La Casa Come Specchio di personalità
- Marco Repetto Architetto

- 31 gen
- Tempo di lettura: 2 min

Ho dovuto assistere ad Alessio che fissava l’ennesima maniglia d’ottone ossidato, sentendo il peso di cento porte chiuse alle sue spalle. Cento case, cento planimetrie, cento delusioni che puzzavano di polvere e compromesso. Scegliere la sua casa sembrava impossibile. Il suo passo era diventato pesante, un trascinarsi stanco tra stanze che non gli parlavano, al contrario di decine di gravattoni ben vestiti che strillavano banalità senza odore di persuasione; finché un giorno, nel silenzio della sua frustrazione, inciampò in un’idea: il "Cantiere del Sé".
Non cercava più solo metri quadri, ma una mappatura della propria anima.
Il conflitto non era il mercato immobiliare, ma il divario tra i suoi bisogni tecnici e la sua identità profonda.
Alessio capì di essere un "Architetto del metodo" (un profilo C - Blu del modello DISC).
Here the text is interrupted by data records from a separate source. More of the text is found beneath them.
# Phenylalanine metabolism - Pseudomonas entomophila
KEGG pathway pen00360
Organism: Pseudomonas entomophila (Prokaryotes > Bacteria > other Gammaproteobacteria > Pseudomonas)
Class: Metabolism > Amino acid metabolism

## Phenylacetate degradation, phenylaxetate => acetyl-CoA/succinyl-CoA (module M00878, partly present)
Step 1: Phenylacetic acid => Phenylacetyl-CoA. ATP + Phenylacetic acid + CoA <=> AMP + Diphosphate + Phenylacetyl-CoA (R02539, EC 6.2.1.30). Catalysed by phenylacetate-CoA ligase: paaF (PSEEN2796).
Step 2: Phenylacetyl-CoA => 2-(1,2-Epoxy-1,2-dihydrophenyl)acetyl-CoA. Phenylacetyl-CoA + Oxygen + NADPH + H+ <=> 2-(1,2-Epoxy-1,2-dihydrophenyl)acetyl-CoA + H2O + NADP+ (R09838, EC 1.14.13.149). Catalysed by ring-1,2-phenylacetyl-CoA epoxidase subunit PaaA: paaG (PSEEN2798); ring-1,2-phenylacetyl-CoA epoxidase subunit PaaB: paaL (PSEEN2799); ring-1,2-phenylacetyl-CoA epoxidase subunit PaaC: paaI (PSEEN2800); ring-1,2-phenylacetyl-CoA epoxidase subunit PaaD: paaJ (PSEEN2801); ring-1,2-phenylacetyl-CoA epoxidase subunit PaaE: paaK (PSEEN2802).
Step 3: 2-(1,2-Epoxy-1,2-dihydrophenyl)acetyl-CoA <=> 2-Oxepin-2(3H)-ylideneacetyl-CoA (R09837, EC 5.3.3.18). Catalysed by 2-(1,2-epoxy-1,2-dihydrophenyl)acetyl-CoA isomerase: PSEEN2560, paaB (PSEEN2792).
Step 4: 2-Oxepin-2(3H)-ylideneacetyl-CoA => 3-Oxo-5,6-dehydrosuberyl-CoA semialdehyde. 2-Oxepin-2(3H)-ylideneacetyl-CoA + H2O <=> 3-Oxo-5,6-dehydrosuberyl-CoA semialdehyde (R09836, EC 3.3.2.12). Catalysed by oxepin-CoA hydrolase / 3-oxo-5,6-dehydrosuberyl-CoA semialdehyde dehydrogenase: paaN (PSEEN2806).
Step 5: 3-Oxo-5,6-dehydrosuberyl-CoA semialdehyde => 3-Oxo-5,6-dehydrosuberyl-CoA. 3-Oxo-5,6-dehydrosuberyl-CoA semialdehyde + NADP+ + H2O <=> 3-Oxo-5,6-dehydrosuberyl-CoA + NADPH + H+ (R09820, EC 1.2.1.91). Catalysed by oxepin-CoA hydrolase / 3-oxo-5,6-dehydrosuberyl-CoA semialdehyde dehydrogenase: paaN.
Step 6: 3-Oxo-5,6-dehydrosuberyl-CoA => 5-Carboxy-2-pentenoyl-CoA. 3-Oxo-5,6-dehydrosuberyl-CoA + CoA <=> 5-Carboxy-2-pentenoyl-CoA + Acetyl-CoA (R09839, EC 2.3.1.223). Catalysed by 2-(1,2-epoxy-1,2-dihydrophenyl)acetyl-CoA isomerase: PSEEN2560, paaB.
Step 7: 5-Carboxy-2-pentenoyl-CoA => (3S)-3-Hydroxyadipyl-CoA. 5-Carboxy-2-pentenoyl-CoA + H2O <=> (3S)-3-Hydroxyadipyl-CoA (R06942, EC 4.2.1.17). Catalysed by enoyl-CoA hydratase: phaA (PSEEN2791), fadB1x (PSEEN3545).
Step 8: (3S)-3-Hydroxyadipyl-CoA => 3-Oxoadipyl-CoA. (3S)-3-Hydroxyadipyl-CoA + NAD+ <=> 3-Oxoadipyl-CoA + NADH + H+ (R06941, EC 1.1.1.157). Catalysed by 3-hydroxybutyryl-CoA dehydrogenase: paaC (PSEEN2793), paaH (PSEEN3198).
Step 9: 3-Oxoadipyl-CoA => Succinyl-CoA. Reaction R00829. No gene of this genome is placed on this step.

## Further reactions
4-Hydroxy-2-oxopentanoate => Acetaldehyde. Acetaldehyde + Pyruvate <=> 4-Hydroxy-2-oxopentanoate (R00750, EC 4.1.3.39). Catalysed by 4-hydroxy 2-oxovalerate aldolase: PSEEN0975.
Phenylacetyl-CoA => Phenylacetic acid. Phenylacetyl-CoA + H2O <=> Phenylacetic acid + CoA (R09840, EC 3.1.2.-). Catalysed by acyl-CoA thioesterase: paaD (PSEEN2794).
Phenylpyruvate <=> L-Phenylalanine. L-Phenylalanine + 2-Oxoglutarate <=> Phenylpyruvate + L-Glutamate (R00694, EC 2.6.1.1, 2.6.1.57, 2.6.1.9). Catalysed by aspartate aminotransferase: PSEEN3954; aspartate aminotransferase: phhC (PSEEN3894); histidinol-phosphate aminotransferase: hisC (PSEEN1108); aromatic-amino-acid transaminase: tyrB (PSEEN1635), tyrB-2 (PSEEN2670).
D-Phenylalanine => Phenylpyruvate. D-Phenylalanine + H2O + Quinone <=> Phenylpyruvate + Ammonia + Hydroquinone (R01374, EC 1.4.5.1). Catalysed by D-amino-acid dehydrogenase: PSEEN1658, dadA (PSEEN5416).
Phenylpyruvate => 2-Hydroxyphenylacetate. Phenylpyruvate + Oxygen <=> 2-Hydroxyphenylacetate + CO2 (R01372, EC 1.13.11.27). Catalysed by 4-hydroxyphenylpyruvate dioxygenase: hpd (PSEEN3054).
Phenylacetaldehyde <=> Phenylacetic acid. Phenylacetaldehyde + NAD+ + H2O <=> Phenylacetic acid + NADH + H+ (R02536, EC 1.2.1.39). Catalysed by phenylacetaldehyde dehydrogenase: PSEEN2978, PSEEN3107.
2-Phenylacetamide => Phenylacetic acid. 2-Phenylacetamide + H2O <=> Phenylacetic acid + Ammonia (R02540, EC 3.5.1.4). Catalysed by amidase: PSEEN2010, PSEEN2156.
L-Phenylalanine => 2-Phenylacetamide. L-Phenylalanine + Oxygen <=> 2-Phenylacetamide + CO2 (R00698, EC 1.11.1.21). Catalysed by catalase-peroxidase: katG (PSEEN2372).
L-Phenylalanine => Phenethylamine. L-Phenylalanine <=> Phenethylamine + CO2 (R00699, EC 4.1.1.28). Catalysed by aromatic-L-amino-acid/L-tryptophan decarboxylase: PSEEN2370.
Phenethylamine <=> Phenylacetaldehyde. Phenethylamine + Oxygen + H2O <=> Phenylacetaldehyde + Ammonia + Hydrogen peroxide (R02613, EC 1.4.3.4). Catalysed by monoamine oxidase: PSEEN5045.
L-Phenylalanine => L-Tyrosine. Tetrahydrobiopterin + L-Phenylalanine + Oxygen <=> Dihydrobiopterin + L-Tyrosine + H2O (R01795, EC 1.14.16.1). Catalysed by phenylalanine-4-hydroxylase: phhA (PSEEN3892).

## Compounds on the map
Pyruvate; Acetyl-CoA; Succinate; L-Phenylalanine; L-Tyrosine; Acetaldehyde; Succinyl-CoA; Fumarate; Phenylpyruvate; trans-Cinnamate; Benzoyl-CoA; Phenylacetyl-CoA; 2-Hydroxy-2,4-pentadienoate; Phenylacetaldehyde; 4-Hydroxyphenylacetate; 3-(2-Hydroxyphenyl)propanoate; trans-2-Hydroxycinnamate; alpha-Oxo-benzeneacetic acid; 3-Oxoadipyl-CoA; D-Phenylalanine; 2-Phenylacetamide; 2-Hydroxy-3-phenylpropenoate; N-Acetyl-L-phenylalanine; 4-Hydroxy-2-oxopentanoate; 3-(2,3-Dihydroxyphenyl)propanoate; Phenylacetylglutamine; 2-Hydroxy-6-oxonona-2,4-diene-1,9-dioate; Phenethylamine; 3-Hydroxyphenylacetate; Phenylacetylglycine; Phenyllactate; Phenylpropanoate; 2-Hydroxyphenylacetate; Phenylethyl alcohol; 2,6-Dihydroxyphenylacetate; Phenylacetic acid; 3-(3-Hydroxyphenyl)propanoic acid; cis-3-(Carboxy-ethyl)-3,5-cyclo-hexadiene-1,2-diol; trans-3-Hydroxycinnamate; cis-3-(3-Carboxyethenyl)-3,5-cyclohexadiene-1,2-diol; trans-2,3-Dihydroxycinnamate; 2-Hydroxy-6-ketononatrienedioate; 5-Carboxy-2-pentenoyl-CoA; (3S)-3-Hydroxyadipyl-CoA; Phenylglyoxylyl-CoA; 3-Oxo-5,6-dehydrosuberyl-CoA; 3-Oxo-5,6-dehydrosuberyl-CoA semialdehyde; 2-Oxepin-2(3H)-ylideneacetyl-CoA; 2-(1,2-Epoxy-1,2-dihydrophenyl)acetyl-CoA; Polyporic acid

## Related pathways
Glycolysis / Gluconeogenesis; Citrate cycle (TCA cycle); Tyrosine metabolism; Benzoate degradation; Phenylalanine, tyrosine and tryptophan biosynthesis; Styrene degradation
Organism: Populus trichocarpa
Source: PlantGSEA

Genes (2):
Potri.004G130400, Potri.017G075200

Gene set: KEGG_UBIQUITIN_CARBOXYL-TERMINAL_HYDROLASE_L5
ubiquitin carboxyl-terminal hydrolase L5
Coenzyme metabolism > molybdenum cofactor biosynthesis > precursor Z biosynthesis > accessory protein (CNX3)
Triticum aestivum, MapMan bin assignment (PLAZA 5.0)

Identifier: 7.1.1.2
Parent terms: is a Coenzyme metabolism > molybdenum cofactor biosynthesis > precursor Z biosynthesis

Genes assigned to this bin (3):
- LOC123189438 (cyclic pyranopterin monophosphate synthase, mitochondrial)
- LOC123045671 (cyclic pyranopterin monophosphate synthase, mitochondrial)
- LOC123053545 (cyclic pyranopterin monophosphate synthase, mitochondrial)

Per lui, una casa con muri piena di spigoli nella stanza non era un "difetto di progettazione", era una ferita alla sua “necessità di precisione”. La sua bassa Estroversione (scoperta dal modello OCEAN).

La sua personalità gli urlava che quel loft open-space tanto lodato dall'agente sarebbe stato una prigione di rumori, non un rifugio.
Lui era il "Saggio";

L'archetipo che cerca la verità nel silenzio, non il "Burlone" che cerca il palcoscenico.
La svolta arrivò con la visita numero centouno. Non era la casa più grande, ma era quella che risuonava. Entrando, non vide solo una cucina, ma un angolo di luce perfetto per le sue ricette solitarie. Sentì il fresco del marmo sotto le dita, una sensazione di ordine che placava la sua Coscienziosità. Scelse non perché "serviva", ma perché quella casa era lo specchio della sua architettura interiore. Alessio non aveva solo comprato quattro mura; aveva finalmente trovato il luogo dove il suo "Saggio" poteva finalmente posare il libro e sentirsi, per la prima volta, a casa.